Data items
+ + + +
Column: srep19429-s4.xls-tchol-kegg-Unnamed_85
Caption: Supplementary dataset 3
Genes (20): ALLC, DAG1, MPZ, PDGFRB, CALM1, LMNA, ITGB3, PLA2G2D, CDC42, PLPP1, CALM2, GNAQ, MAP2K2, CXCL12, GP9, PIK3CG, KCNN4, RAB31, TUBA3E, PLCG1

Column: srep19429-s4.xls-tchol-kegg-Unnamed_86
Caption: Supplementary dataset 3
Genes (19): CACNG8, VCL, PTPRC, ADCY4, AMPD2, PPP1CB, EPHB6, MYH7B, MAP3K2, LAMB2, SDC1, CACNA1B, CALM3, VWF, CHMP4B, PTK2, PPP2R5D, CSNK1D, COL3A1

Column: srep19429-s4.xls-tchol-kegg-Unnamed_87
Caption: Supplementary dataset 3
Genes (19): ANAPC10, CDKN1B, CFL2, COL6A1, VCAM1, CXCL8, CRK, GUCY1B1, ACTN3, ITGA10, CALM2, CSF1R, GP1BA, PTK2B, PRIM1, SGCB, ADCY4, GNRH1, ITGA3

Column: srep19429-s4.xls-tchol-kegg-Unnamed_88
Caption: Supplementary dataset 3
Genes (19): HLA-DRB5, CST3, PRKCH, SEMA4D, HCK, TGFB3, ITGA10, SH3GLB1, MAP2K2, PAPSS2, YWHAG, ACTN4, AREG, PPP3R2, KCNMB4, PRKAG1, FYN, PIK3CB, MAP3K3

Column: srep19429-s4.xls-tchol-kegg-Unnamed_89
Caption: Supplementary dataset 3
Genes (18): NTSR1, HLA-DRB3, ARPC2, SPDYC, FGD3, TNNC1, SRC, GNAI2, HTR2B, TRAF6, MYH7, GUCY1A1, GP1BB, BCL2, AKT1, GNA13, POLE3, IL12B

Column: srep19429-s4.xls-tchol-kegg-Unnamed_90
Caption: Supplementary dataset 3
Genes (17): AVPR1A, ERBB3, PIKFYVE, CACNG1, HTR7, NFKB1, ARPC5, PNP, PTTG1, CAMK2G, GNRH2, NRXN2, RAC2, PPP2CA, TUBB2B, SLC9A1, LAMA3

Column: srep19429-s4.xls-tchol-kegg-Unnamed_91
Caption: Supplementary dataset 3
Genes (16): IL6, CLDN17, MAP2K2, EPB41L1, ITGAX, DAG1, PAK1, TACR3, VAMP2, PAK5, PTTG2, VPS25, GNAQ, CALML3, POLR3G, SHC3

Column: srep19429-s4.xls-tchol-kegg-Unnamed_92
Caption: Supplementary dataset 3
Genes (15): MYL10, ENTPD4, CACNG8, PLA2G2E, IL2RB, ITGB3, PLA2G10, GUCY1B1, PIK3CG, PLCG2, PIK3CA, ITGA7, ANAPC13, ITGAV, GSK3B

Column: srep19429-s4.xls-tchol-kegg-Unnamed_93
Caption: Supplementary dataset 3
Genes (13): PDE6G, CDC42, ERBB3, FLNC, MYH3, ACTB, RELA, MPZL1, ADORA2A, PLD2, ITGA10, CALM1, CXCR1

Column: srep19429-s4.xls-tchol-kegg-Unnamed_94
Caption: Supplementary dataset 3
Genes (13): CALM3, PLA2G2A, PRKACG, EPHA2, NME3, CDH15, VCL, PIP5K1B, CGN, FBXW11, PPP1CA, FCGR3A, SERPINB2

Column: srep19429-s4.xls-tchol-kegg-Unnamed_95
Caption: Supplementary dataset 3
Genes (13): CCNE2, SPHK2, ITGA3, PIP5K1C, PAK6, LIMK1, PLA2G4F, IFNG, CALM1, CTLA4, ADCY4, TJAP1, NME7

Column: srep19429-s4.xls-tchol-kegg-Unnamed_96
Caption: Supplementary dataset 3
Genes (13): HGS, AKT1, ICOSLG, YWHAQ, CYP4A11, RGS3, PLA2G12A, ARG2, PPP2R2D, PIK3CB, ADCY3, PDE7A, ACTG1

Column: srep19429-s4.xls-tchol-kegg-Unnamed_97
Caption: Supplementary dataset 3
Genes (13): ATP2A1, EDNRA, ACAP1, PLA2G12B, FBXO43, FLT1, LAMB1, MYL2, ITGB5, ENTPD6, CFL1, NECTIN3, SEMA4F

Column: srep19429-s4.xls-tchol-kegg-Unnamed_98
Caption: Supplementary dataset 3
Genes (13): PRKCI, SEMA3B, POLR3A, PIP5K1B, CACNA1G, CNTNAP1, CALML3, PIK3CG, MARCKSL1, MYL6B, RAB3B, ZYX, FSHB

Column: srep19429-s4.xls-tchol-kegg-Unnamed_99
Caption: Supplementary dataset 3
Genes (12): SDC4, ARFGAP1, EDNRB, POLD1, ATF4, ANAPC5, ARHGEF4, EPHB3, CD14, ROCK2, ARHGAP5, CTNNB1

Column: srep19429-s4.xls-tchol-kegg-Unnamed_100
Caption: Supplementary dataset 3
Genes (12): PIP5K1C, RAB5C, ITGB7, HSPB1, PLA2G2C, YWHAZ, POLR1C, PPP2R1A, IBSP, PLCB2, CXCR4, MYL6

Column: srep19429-s4.xls-tchol-kegg-Unnamed_101
Caption: Supplementary dataset 3
Genes (12): SERPINB10, SNF8, MYH14, CALML3, PRKACB, ENPP3, CDC20, PLA2G2F, HLA-C, PARVA, PLXNB1, PAK4

Column: srep19429-s4.xls-tchol-kegg-Unnamed_102
Caption: Supplementary dataset 3
Genes (12): MET, PDE4C, PLA2G2E, FGF18, DRD1, CALM3, RABEP1, PTK2, CDH3, LHB, VEGFB, CLDN20

Column: srep19429-s4.xls-tchol-kegg-Unnamed_103
Caption: Supplementary dataset 3
Genes (12): RBSN, TGFB3, NPR2, RHOD, ADCY4, CAMK2G, RYR1, TNC, AKT3, HLA-F, GUCY2D, EZR

Column: srep19429-s4.xls-tchol-kegg-Unnamed_104
Caption: Supplementary dataset 3
Genes (12): JAM2, TGFB2, SPN, LAMC1, PFN2, STAG3, MAP2K2, ADCY10, PDE1A, ITGA7, SEMA3C, CALM3

Column: srep19429-s4.xls-tchol-kegg-Unnamed_105
Caption: Supplementary dataset 3
Genes (11): CLDN20, EFNB2, RAB13, POLR2G, PTGER3, ACTB, BRAF, YWHAB, CASP3, ADCY4, HSPA1B

Column: srep19429-s4.xls-tchol-kegg-Unnamed_106
Caption: Supplementary dataset 3
Genes (11): GRK1, ADRB1, ATIC, PPP1CA, LAMB2, HLA-E, PLA2G12A, AMOTL1, ITGA9, SEMA3D, SPDYA

Column: srep19429-s4.xls-tchol-kegg-Unnamed_107
Caption: Supplementary dataset 3
Genes (11): PAK6, EHD4, EPHB4, AKT2, JAM2, PTAFR, PDE6B, ARG1, CAMK2G, PLA2G12B, BAIAP2

Column: srep19429-s4.xls-tchol-kegg-Unnamed_108
Caption: Supplementary dataset 3
Genes (11): GUCY1A1, LIMK2, GDA, AURKA, CLDN1, CD1D, RAB7A, ADRA1D, COL2A1, ACTN1, CD8B

Column: srep19429-s4.xls-tchol-kegg-Unnamed_109
Caption: Supplementary dataset 3
Genes (10): PPP3CB, ACTN4, ITGA6, ACTG1, MYLK3, PSD, SCIN, POLR2D, NFATC4, CHRM3

Column: srep19429-s4.xls-tchol-kegg-Unnamed_110
Caption: Supplementary dataset 3
Genes (9): PTGIR, SLC8A2, ARPC3, MVB12B, ENPP1, CLDN1, ITGB5, CDK5, CLDN11

Column: srep19429-s4.xls-tchol-kegg-Unnamed_111
Caption: Supplementary dataset 3
Genes (9): DNM2, AFDN, LAMC2, P2RX6, POLR2C, SRGAP2, MYLK2, ACTN2, CLDN11

Column: srep19429-s4.xls-tchol-kegg-Unnamed_112
Caption: Supplementary dataset 3
Genes (9): NT5M, ARHGEF1, SEMA7A, CLDN7, ADRB1, LAMA4, HTR5A, FGFR4, NLGN2

Column: srep19429-s4.xls-tchol-kegg-Unnamed_113
Caption: Supplementary dataset 3
Genes (9): PDE5A, CLDN7, GRIN2C, ROCK1, FLT4, SMAP1, ROCK2, RRAS2, MYL9

Column: srep19429-s4.xls-tchol-kegg-Unnamed_114
Caption: Supplementary dataset 3
Genes (9): PAK1, TLN2, CLDN3, PLA2G2C, POLR3B, FGFR4, PTPRC, CHRM3, PLCD1

Column: srep19429-s4.xls-tchol-kegg-Unnamed_115
Caption: Supplementary dataset 3
Genes (9): HLA-A, SRC, PIP5K1C, HSPA1A, PLA2G2F, PTGFR, RAC3, GNA12, POLR1D

Column: srep19429-s4.xls-tchol-kegg-Unnamed_116
Caption: Supplementary dataset 3
Genes (8): GUCY1B1, EPHA8, POLR3H, CCKBR, ICAM2, ASH1L, BAD, ABI2

Column: srep19429-s4.xls-tchol-kegg-Unnamed_117
Caption: Supplementary dataset 3
Genes (9): PDCD1LG2, CAMK2A, TNN, CSNK2A1, INSRR, MAP2K2, ENTPD5, PTK2, EHD1

Column: srep19429-s4.xls-tchol-kegg-Unnamed_118
Caption: Supplementary dataset 3
Genes (9): WASL, AVPR1B, RND1, PARD6A, HRH1, PAK4, MAG, RAB22A, POLA2

Column: srep19429-s4.xls-tchol-kegg-Unnamed_119
Caption: Supplementary dataset 3
Genes (9): POLE4, RHOA, SEMA4G, FGF17, KIT, VDAC2, PALS1, CLDN3, SHC1

Column: srep19429-s4.xls-tchol-kegg-Unnamed_120
Caption: Supplementary dataset 3
Genes (8): POLR3C, PLXNA1, TACR1, CD276, ARRB1, PARVG, CLDN23, ITGA5

Column: srep19429-s4.xls-tchol-kegg-Unnamed_121
Caption: Supplementary dataset 3
Genes (8): BRAF, SEMA6C, HLA-DOB, CFL2, TJP3, PDE4A, HSPA2, TACR2

Column: srep19429-s4.xls-tchol-kegg-Unnamed_122
Caption: Supplementary dataset 3
Genes (8): RAC2, ITGA9, SLC8A3, RRAS, POLE2, SEMA3G, FOLR2, CD22

Column: srep19429-s4.xls-tchol-kegg-Unnamed_123
Caption: Supplementary dataset 3
Genes (8): ICAM3, DGUOK, CFL1, NTRK1, INS, CLDN15, ACTN1, SLC25A31

Column: srep19429-s4.xls-tchol-kegg-Unnamed_124
Caption: Supplementary dataset 3
Genes (8): NTN3, ADRA1B, PAK5, CHMP4C, CD28, CCND1, YBX3, PDE1B

Column: srep19429-s4.xls-tchol-kegg-Unnamed_125
Caption: Supplementary dataset 3
Genes (8): RRM2, ITGB4, CTTN, CLDN23, GNA11, ACTN2, RHOA, RAB11FIP2

Column: srep19429-s4.xls-tchol-kegg-Unnamed_126
Caption: Supplementary dataset 3
Genes (8): CLDN15, PPP3CB, TLN1, MYL12A, NT5C1B, PARD6B, TRPC1, CDC42

Column: srep19429-s4.xls-tchol-kegg-Unnamed_127
Caption: Supplementary dataset 3
Genes (7): POLR3K, ROCK1, TIAM2, PLN, CLDN19, CD8A, CHMP6

Column: srep19429-s4.xls-tchol-kegg-Unnamed_128
Caption: Supplementary dataset 3
Genes (7): PRIM2, FGF20, IZUMO1R, CALML5, MYL7, CLDN19, VASP

Column: srep19429-s4.xls-tchol-kegg-Unnamed_129
Caption: Supplementary dataset 3
Genes (7): CACNA1E, ITGA5, AKT1, ITGAV, POLR3D, SMURF2, PDCD1

Column: srep19429-s4.xls-tchol-kegg-Unnamed_130
Caption: Supplementary dataset 3
Genes (7): CLDN4, GNA15, ENTPD3, ARFGAP3, SSH3, MYL5, RAC2

Column: srep19429-s4.xls-tchol-kegg-Unnamed_131
Caption: Supplementary dataset 3
Genes (7): MYL12B, THBS2, CLDN22, GNAS, ACTN3, CDC42, NUDT2

Column: srep19429-s4.xls-tchol-kegg-Unnamed_132
Caption: Supplementary dataset 3
Genes (7): PAK5, LIMK1, POLR3F, ESAM, CYSLTR2, TFRC, CDK4

Column: srep19429-s4.xls-tchol-kegg-Unnamed_133
Caption: Supplementary dataset 3
Genes (6): PRPS1L1, ITPKA, MYL9, RAB5B, DIAPH1, ITGB4

Column: srep19429-s4.xls-tchol-kegg-Unnamed_134
Caption: Supplementary dataset 3
Genes (6): POLE, PPP1CC, CLDN4, GSK3B, CAV1, BDKRB2

Column: srep19429-s4.xls-tchol-kegg-Unnamed_135
Caption: Supplementary dataset 3
Genes (6): ASAP2, DIAPH3, CALM2, CDC42, RHOA, AK1

Column: srep19429-s4.xls-tchol-kegg-Unnamed_136
Caption: Supplementary dataset 3
Genes (6): FOLR3, AVPR1A, VTN, CLDN22, ENTPD2, CYFIP2

Column: srep19429-s4.xls-tchol-kegg-Unnamed_137
Caption: Supplementary dataset 3
Genes (6): VAV2, EHD2, HTR6, CAV1, CRB3, NT5C2
Column: pone.0079886.s007.xlsx-Downregulated_miRNAs-Unnamed_5
Caption: **Data S7**  List of predicted targets of differentially regulated miRNAs using miRecords and Targetscan software. (XLSX)  Click here for additional data file
Genes (40): AAK1, ABHD2, ABTB3, ANKFY1, ARID2, ATRN, BRINP3, CPEB3, CYCS, DDX3Y, DIPK2A, DNMT3B, DYRK1A, EIF4EBP2, EMSY, FUNDC2, GLCCI1, HACD2, HAPSTR1, IGF2R, IRF2BP1, IRS1, ITCH, JADE3, MAP2K1, MYO5C, PFN2, PLAGL2, RAP1A, RBFOX2, RFK, SCRT1, SNX13, SOX4, STMN4, TARDBP, TNFAIP1, UBE2H, VCPIP1, ZFHX3

Column: pone.0079886.s007.xlsx-Downregulated_miRNAs-Unnamed_6
Caption: **Data S7**  List of predicted targets of differentially regulated miRNAs using miRecords and Targetscan software. (XLSX)  Click here for additional data file
Genes (38): ABTB3, ACAP2, ACVR1, ADRA1B, AGFG1, AGO1, ARID1A, ATP2B2, BICD2, BZW1, CHIC1, DYNLL1, ELAVL2, EPB41L4B, FIGN, FLRT3, GALNT12, IGF1R, KLHL28, MAF, MAN1A1, MARCKS, MOAP1, NEGR1, NEK4, NR2F2, PITX3, PLAGL2, PTEN, RBM5, RGS3, SLC35F6, SORCS1, TMEM260, UGT1A7, ULK1, WDR7, ZNF654

Column: pone.0079886.s007.xlsx-Downregulated_miRNAs-Unnamed_7
Caption: **Data S7**  List of predicted targets of differentially regulated miRNAs using miRecords and Targetscan software. (XLSX)  Click here for additional data file
Genes (37): ACVR1, ANKRD50, ATP2B1, BMPR2, C1QL3, CACNA1A, CALCOCO1, CDK19, CHKB, CREB5, DDX3X, DIPK2B, EIF4E, EPPIN, ERBIN, FANCI, FLRT1, FOXG1, FOXK2, FZD8, HNRNPDL, INSM1, KLF12, NFIB, NTN4, PDZRN3, PHLDA1, PPP1R12A, RCE1, SLC45A3, SRPRA, TCF12, TMEM263, UGT1A3, VSTM2A, WIPF2, YTHDF3

Column: pone.0079886.s007.xlsx-Downregulated_miRNAs-Unnamed_8
Caption: **Data S7**  List of predicted targets of differentially regulated miRNAs using miRecords and Targetscan software. (XLSX)  Click here for additional data file
Genes (35): ADAMTS6, AGBL2, ARF1, ATXN1, BAZ2A, CCDC88A, CDK14, CNN3, DAZL, DBN1, DCP2, DNMT3A, DUSP2, EFNB1, EFNB2, EIF4G3, HAND1, HOXB7, KLHL4, LIN28B, LRRC59, LUC7L3, MB21D2, NEK4, NFAT5, PACSIN1, PAX2, PDS5B, PLAG1, RDX, RELCH, RPS6KB1, SLF2, SYN2, VCPIP1

Column: pone.0079886.s007.xlsx-Downregulated_miRNAs-Unnamed_9
Caption: **Data S7**  List of predicted targets of differentially regulated miRNAs using miRecords and Targetscan software. (XLSX)  Click here for additional data file
Genes (37): AMMECR1L, ANTXR2, BACH2, BORA, CACNA2D2, CFL2, CIT, CLVS2, CRAMP1, CRK, DCBLD2, DHX33, FAM91A1, FANCL, G3BP1, HIPK3, HNRNPA1, HPCAL4, KLF10, KRAS, LUZP1, MGAT4B, MYB, MYC, NEBL, NOTCH2, NR3C2, PLAGL2, PTPRD, PTPRF, PURB, RBMS3, RIC3, SAMD4B, SESN3, STC1, TMEM245
Column: 10142_2026_1970_MOESM5_ESM.xlsx-S5C_DM_ERV_overlap_DEgene-Unnamed_7
Genes (565): AASS, ABCA13, ABLIM2, ABO, ACACA, ACOXL, ACSM3, ACSS2, ACVR1B, ACVR2B, ADAMDEC1, ADAMTSL1, ADAP1, ADAR, ADCY2, ADGB, ADGRA3, ADGRE3, ADGRF1, ADGRV1, AFAP1, AFAP1L2, AFF2, AGAP1, AKAP13, ALCAM, ALPK1, ANK2, ANKRD33B, ANO1, AQP7, ARHGAP42, ARHGAP8, ARHGAP9, ARHGEF26, ARHGEF28, ARHGEF38, ARID5B, ARL15, ARMC9, ARNT2, ASAP3, ATP2B2, ATP2B4, ATP2C2, ATP8A2, ATP8B1, ATP8B4, ATXN1, AUTS2, B4GALNT3, BACH1, BASP1, BCKDHB, BCL2, BCL2L1, BCL7A, BCR, BDH2, BEND5, BHLHE40, BICD1, BICDL2, BMPR1A, BOLA3, BTLA, C2CD2, CA8, CACHD1, CADPS2, CAMK2A, CASP7, CCDC112, CCDC68, CCDC85C, CCDC88B, CCL25, CCL28, CCRL2, CD19, CD300A, CD53, CD84, CDC42EP1, CDCP1, CDH1, CDH2, CDK17, CDKL5, CELF2, CEP57L1, CGNL1, CHIC2, CIITA, CKS2, CLMN, CMTM4, CMTM8, CNTN2, CNTNAP2, COBL, COL14A1, COL25A1, COL4A1, COLEC12, COQ2, CP, CPNE5, CPNE8, CPT1A, CRKL, CRY1, CSN1S1, CTDSPL, CTNNA3, CTNND2, CUEDC1, CUX2, CYB5A, CYP2B6, DACH1, DAP, DCC, DCLK1, DCP2, DHX34, DLG2, DMRT2, DNAH5, DOCK6, DOK6, DPF3, DSG2, DSP, DSTN, DUSP14, ECE1, ECH1, ECHDC1, EDN2, EFHD1, EFHD2, EFNA5, EGFLAM, EHD1, EHF, ELANE, ELF5, ELL, EMB, EML1, EML6, EPB41L1, EPB41L4A, EPHB3, EPHX2, EPS8, EPS8L1, EPS8L2, ERBB2, ERBB4, ERC2, ERG, ESR1, ESRRB, ESRRG, ETS2, EVPL, EXOC3L4, EYA4, FA2H, FAM107A, FAM124B, FAM174B, FAM234B, FAP, FARP1, FBLIM1, FCHO2, FGFR1, FGR, FHOD3, FIP1L1, FLCN, FNBP4, FNIP1, FRAS1, FREM3, FRK, FRMD6, FRMPD4, FRRS1, FXYD6, FYB1, GALR1, GFOD1, GIPC2, GLI3, GLYAT, GMDS, GOLPH3L, GPAM, GPC4, GPRC5B, GPRC5C, GRB10, GRB2, GRB7, GRHL1, GRIK4, GRIK5, GRIN1, GRIN2A, GRM5, GSS, GTF2B, HDAC4, HIBADH, HINT3, HIP1R, HPSE2, HSH2D, HSPA12A, ICA1, IDH1, IL15RA, IL1R2, IL1RAPL2, IL20RA, IL22RA2, IL2RA, IL31RA, IQCK, IQSEC1, ITGB6, ITM2C, JAK3, JCAD, JUP, KALRN, KAZN, KCNB1, KCND3, KCNJ16, KCNK5, KCNMA1, KCNN2, KCP, KIAA1217, KIAA2012, KIF13A, KLF9, KLHL22, KNDC1, KRT7, KSR1, KYNU, LAMA3, LAMA4, LAMB1, LAMB3, LDLR, LITAF, LLGL2, LMO7, LMOD1, LMOD3, LPIN1, LPIN2, LPO, LRIG1, LRRC2, LRRC4C, LRRC75A, LRRC8A, LTBP1, LURAP1L, MACROD1, MAGI1, MAML2, MAP7, MAST4, MATN2, MBLAC2, MBNL3, MBP, MCC, MEGF9, MET, MGMT, MID1, MLLT3, MLPH, MMAB, MMP15, MMP24, MSI2, MT2A, MUC16, MVB12B, MVK, MYBPC1, MYO10, MYO1D, MYOM1, MYRFL, MYZAP, NAV2, NCKAP5, NCS1, NDUFA5, NEBL, NEO1, NFAM1, NFIA, NFIB, NHP2, NHSL1, NID1, NKAIN2, NLRP12, NLRP2, NLRP3, NOTCH3, NR3C2, NRTN, NSMCE2, NSUN7, NTRK3, NXN, OCLN, OPCML, OSBPL10, P2RY14, PADI1, PAK4, PARD3B, PATJ, PC, PCDH17, PCDH9, PDE4B, PDGFC, PDHA1, PDLIM5, PDZD2, PDZRN3, PFKFB2, PFKFB3, PGR, PHACTR1, PHACTR2, PHLDB2, PI15, PIAS1, PID1, PIGR, PIK3AP1, PIK3R1, PIK3R6, PKP1, PLA2G2C, PLA2G5, PLCE1, PLCG2, PLEKHB1, PLEKHD1, PLEKHH1, PLXNA4, PMVK, POPDC2, PPARGC1A, PPFIBP2, PPM1H, PPM1K, PPP1R9A, PRKAR2B, PRKD1, PRKG1, PRLR, PROM1, PRRC1, PRRG4, PTGFR, PTHLH, PTK2B, PTPN3, PTPRD, PTPRE, PTPRG, PTPRJ, PTPRK, PTPRM, PTPRT, RAB17, RAB31, RADIL, RAI14, RALGPS1, RAPGEF1, RAPGEF2, RAPGEF6, RASGRF2, RASSF8, RBBP9, RELB, RELN, RETREG1, RGMB, RGS17, RHBDD2, RHOBTB1, RHPN2, RIMS2, RNF13, RNF150, RNF24, RNF43, RNLS, ROBO2, ROR1, RPH3A, RUNDC3B, RXRA, RYR1, S100B, SAMD12, SCD5, SCHIP1, SCML4, SCN1B, SDC2, SDK2, SEMA3A, SEMA3E, SEMA4D, SENP2, SENP7, SERTAD4, SF3B1, SFRP1, SGIP1, SH2B2, SH3BGRL2, SH3BP4, SH3PXD2A, SH3RF2, SH3RF3, SHANK2, SHC4, SHE, SHISA9, SHROOM2, SHROOM3, SLC1A1, SLC1A2, SLC22A15, SLC25A21, SLC2A3, SLC2A9, SLC30A2, SLC39A12, SLC39A14, SLC5A5, SLC60A1, SLC8B1, SLC9A2, SNTB1, SNX33, SOD1, SORBS1, SOX10, SP110, SPAG16, SPATA3, SPATS2L, SPDYC, SPINT1, SPINT2, SPNS2, SPTLC3, SRPX, SSBP3, SSH2, ST6GALNAC3, ST7L, ST8SIA4, STON2, STPG4, STXBP5L, STXBP6, SULF2, SYNE1, SYNE4, SYNGR1, TACC2, TACR1, TACSTD2, TAL1, TAPT1, TARM1, TBC1D14, TBC1D8, TBX15, TBXAS1, TC2N, TCAF2, TCF7L1, TDRP, TEAD4, TENM1, TENM3, TENM4, TESMIN, TET3, TFEC, TGFBR3, TGM2, THRB, TJP1, TJP3, TLN2, TLR4, TMCC3, TMEM120B, TMEM132D, TMEM178B, TMEM44, TMOD1, TMTC1, TMTC2, TNFRSF1B, TNFRSF21, TNFRSF8, TP53BP2, TPCN2, TPM1, TRABD2B, TRAF1, TRAF3, TRIM2, TRIM44, TRIM46, TRPV6, TTC7B, UBAP1, ULK4, UNC80, UPP1, USH2A, USP44, VASH1, VMP1, WIPF1, WNT7B, WWC1, WWC3, WWTR1, XIRP2, YAP1, YIPF4, ZBTB7C, ZFYVE28, ZNF185, ZNF532
Paper: PMC11076692
Gene lists read by software from the paper's tables and supplementary files (Rummagene). Names were converted to human gene symbols, whatever the organism studied; row order is not kept.

Column: fendo-15-1385901.nxml-Table_1-Gene
Genes (13): DMRT1, FGF9, FOXL2, NR0B1, NR2F2, NR5A1, RSPO1, SOX10, SOX3, SOX9, SRY, WNT4, WT1

Column: fendo-15-1385901.nxml-Table_1-Protein_action
Genes (12): DMRT1, FGF9, FOXL2, NR0B1, RSPO1, SF1, SOX10, SOX3, SOX9, SRY, WNT4, WT1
+ + + +
Every line of the entries that includes "BRAF" must be copied into the answer.

Genes (11): CLDN20, EFNB2, RAB13, POLR2G, PTGER3, ACTB, BRAF, YWHAB, CASP3, ADCY4, HSPA1B
Genes (8): BRAF, SEMA6C, HLA-DOB, CFL2, TJP3, PDE4A, HSPA2, TACR2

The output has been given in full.